Frequently Asked Questions
Q1. Can outdated website content really make ChatGPT give wrong answers about my company?
Yes. ChatGPT, Perplexity, and Google’s AI Overviews retrieve and cite web pages when answering questions about businesses. If an old page still states a retired price, discontinued service, or former policy, an AI system can repeat it as current fact. A 2025 Ahrefs study found the average page cited by AI assistants was about three years old, so older content is regularly part of the answer.
Q2. Is my company liable if our website chatbot gives customers wrong information?
It can be. In Moffatt v. Air Canada (2024), a Canadian tribunal ruled the airline responsible for incorrect bereavement fare information given by its website chatbot, treating the bot as part of the website. The tribunal also said customers should not have to cross-check different pages. Rules vary by jurisdiction, so companies should confirm their exposure with legal counsel.
Q3. Should we delete old blog posts to improve AI accuracy?
Not automatically. Old posts that still earn traffic or links should be updated or merged into a current page with a redirect. Posts that are no longer true and earn nothing can be retired with a redirect or clearly labelled as historical in the text itself. Deleting without redirects throws away earned links and creates dead ends for crawlers.

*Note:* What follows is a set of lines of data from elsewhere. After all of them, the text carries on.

# positive regulation of neurotransmitter secretion

Organism: Xenopus tropicalis
Source: Gene Ontology annotations
Aspect: biological process
Evidence codes: IBA biological aspect of ancestor

Any process that activates or increases the frequency, rate or extent of the regulated release of a neurotransmitter.

Genes annotated directly (1):
- baiap3 (BAI1-associated protein 3): involved in, IBA

Identifier: GO:0001956
Synonyms: up regulation of neurotransmitter secretion; up-regulation of neurotransmitter secretion; upregulation of neurotransmitter secretion
Parent terms: is a regulation of neurotransmitter secretion; is a positive regulation of synaptic transmission; is a positive regulation of neurotransmitter transport; is a positive regulation of secretion by cell
Regulates: positively regulates neurotransmitter secretion
# GOBP_POSITIVE_REGULATION_OF_GLIAL_CELL_MIGRATION

Organism: Mus musculus
Source: MSigDB 2026.2.Mm, GO biological process

positive regulation of glial cell migration

Members (15):
Lrp1, Cx3cl1, Crkl, Fgf9, Ntm, Grin1, Fubp1, Cx3cr1, Ptprz1, Trem2, Csf1, P2ry12, Ccr2, Tiam1, P2rx4

Exact source: GO:1903977
# nervous system process

Organism: Mus musculus
Source: Gene Ontology annotations
Aspect: biological process
Further genes annotated only to more specific terms: 2470
Evidence codes: IBA biological aspect of ancestor; IDA direct assay; IEA electronic annotation; IMP mutant phenotype; ISO sequence orthology; ISS sequence or structural similarity

An organ system process carried out by any of the organs or tissues of the neurological system.

Genes annotated directly (27):
- Abat (4-aminobutyrate aminotransferase): involved in, IMP PMID:10850552
- Adgrv1 (adhesion G protein-coupled receptor V1): acts upstream of or within, IMP PMID:11545713 | involved in, ISO
- Atg7 (autophagy related 7): acts upstream of or within, IMP PMID:16625205
- Cacna1a (calcium channel, voltage-dependent, P/Q type, alpha 1A subunit): acts upstream of or within, IMP PMID:1486501; IMP PMID:6462226
- Cacna1e (calcium channel, voltage-dependent, R type, alpha 1E subunit): acts upstream of or within, IMP PMID:17376845
- Cacnb4 (calcium channel, voltage-dependent, beta 4 subunit): acts upstream of or within, IMP PMID:1321503; IMP PMID:9293489
- Cacng2 (calcium channel, voltage-dependent, gamma subunit 2): acts upstream of or within, IMP PMID:9293489
- Chrna4 (cholinergic receptor, nicotinic, alpha polypeptide 4): acts upstream of or within, IMP PMID:17146052 | involved in, IEA; ISO
- Chrnb1 (cholinergic receptor nicotinic beta 1 subunit): involved in, IEA; ISO
- Chrnb2 (cholinergic receptor nicotinic beta 2 subunit): involved in, ISO
- Col6a1 (collagen, type VI, alpha 1): acts upstream of or within, IMP PMID:24277578
- Ddo (D-aspartate oxidase): involved in, IMP PMID:26961959; IMP PMID:35915065; IEA; ISO
- Dnajb6 (DnaJ heat shock protein family (Hsp40) member B6): involved in, IEA; ISO
- Gba1 (glucosylceramidase beta 1): acts upstream of or within, IMP PMID:17954912; IMP PMID:18346921
- Gm2a (GM2 ganglioside activator protein): acts upstream of or within, IMP PMID:9223328
- Grm7 (glutamate receptor, metabotropic 7): acts upstream of or within, IMP PMID:16204199
- Herc1 (HECT and RLD domain containing E3 ubiquitin protein ligase family member 1): acts upstream of or within, IMP PMID:28237314
- Kcnj11 (potassium inwardly rectifying channel, subfamily J, member 11): involved in, IEA; ISO
- Kcnj8 (potassium inwardly-rectifying channel, subfamily J, member 8): acts upstream of or within, IMP PMID:30315808
- Nkx1-1 (NK1 homeobox 1): acts upstream of or within, IMP PMID:17879320
- Pcsk1n (proprotein convertase subtilisin/kexin type 1 inhibitor): involved in, IDA PMID:35527562; IEA
- Psap (prosaposin): acts upstream of or within, IMP PMID:17353235; IMP PMID:9678511
- Rest (RE1-silencing transcription factor): involved in, ISS; IEA; ISO
- Rogdi (rogdi homolog): acts upstream of or within, IMP PMID:38172607
- Sarm1 (sterile alpha and HEAT/Armadillo motif containing 1): involved in, IMP PMID:17724133
- Wdr19 (WD repeat domain 19): acts upstream of or within, IMP PMID:22228095
- Wfs1 (wolframin ER transmembrane glycoprotein): involved in, ISS; IEA; ISO

Genes annotated directly: involved in, IBA (4):
- Aff1 (AF4/FMR2 family, member 1)
- Aff2 (AF4/FMR2 family, member 2)
- Aff3 (AF4/FMR2 family, member 3)
- Aff4 (AF4/FMR2 family, member 4)

Genes annotated directly: involved in, IEA (69):
Cacna1d, Chd7, Or52a20, Or52a24, Or52a33, Or52a5, Or52a5b, Or52ab2, Or52ab4, Or52ab7, Or52ac1, Or52ad1, Or52ae7, Or52ae9, Or52b1, Or52b2, Or52b3, Or52b4, Or52b4i, Or52d1, Or52d13, Or52d3, Or52e15, Or52e18, Or52e19,
Or52e19b, Or52e2, Or52e3, Or52e4, Or52e5, Or52e7, Or52e8, Or52e8b, Or52h1, Or52h2, Or52h7, Or52h9, Or52i2, Or52j3, Or52k2, Or52l1, Or52m1, Or52m2, Or52n2, Or52n20, Or52n2b, Or52n2c, Or52n3, Or52n4, Or52n4b,
Or52n5, Or52p1, Or52p2, Or52r1, Or52r1b, Or52r1c, Or52s1, Or52s19, Or52s1b, Or52s6, Or52u1, Or52w1, Or52x1, Or52z1, Or52z12, Or52z13, Or52z14, Or52z15, Pax6

Identifier: GO:0050877
Synonyms: neurological system process; neurophysiological process
Parent terms: is a system process
Child terms with annotated genes: nervous system process involved in regulation of systemic arterial blood pressure (23); regulation of respiratory gaseous exchange by nervous system process (14); sensory perception (1979); transmission of nerve impulse (87); neuronal action potential propagation (12); cognition (422); neuromuscular process (212); detection of mechanical stimulus involved in sensory perception of sound (22); cerebrospinal fluid circulation (23); chemical synaptic transmission, postsynaptic (81)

Q4. How often should we review website content that AI systems use?
Review commitment pages, such as pricing, refund terms, and service levels, whenever the underlying policy changes and at least quarterly. Capability pages describing products and integrations need review with every release. A quarterly test that asks your support bot and public AI assistants your top customer questions shows which pages are producing wrong answers.
Q5. Do we need special files or markup to control what AI says about our website?
Google Search Central states there are no additional requirements or special optimizations needed to appear in AI Overviews or AI Mode. The most reliable control is accurate, consistent page content, with each key fact stated on one canonical page. Structured data such as a truthful dateModified value helps machines judge how current a page is.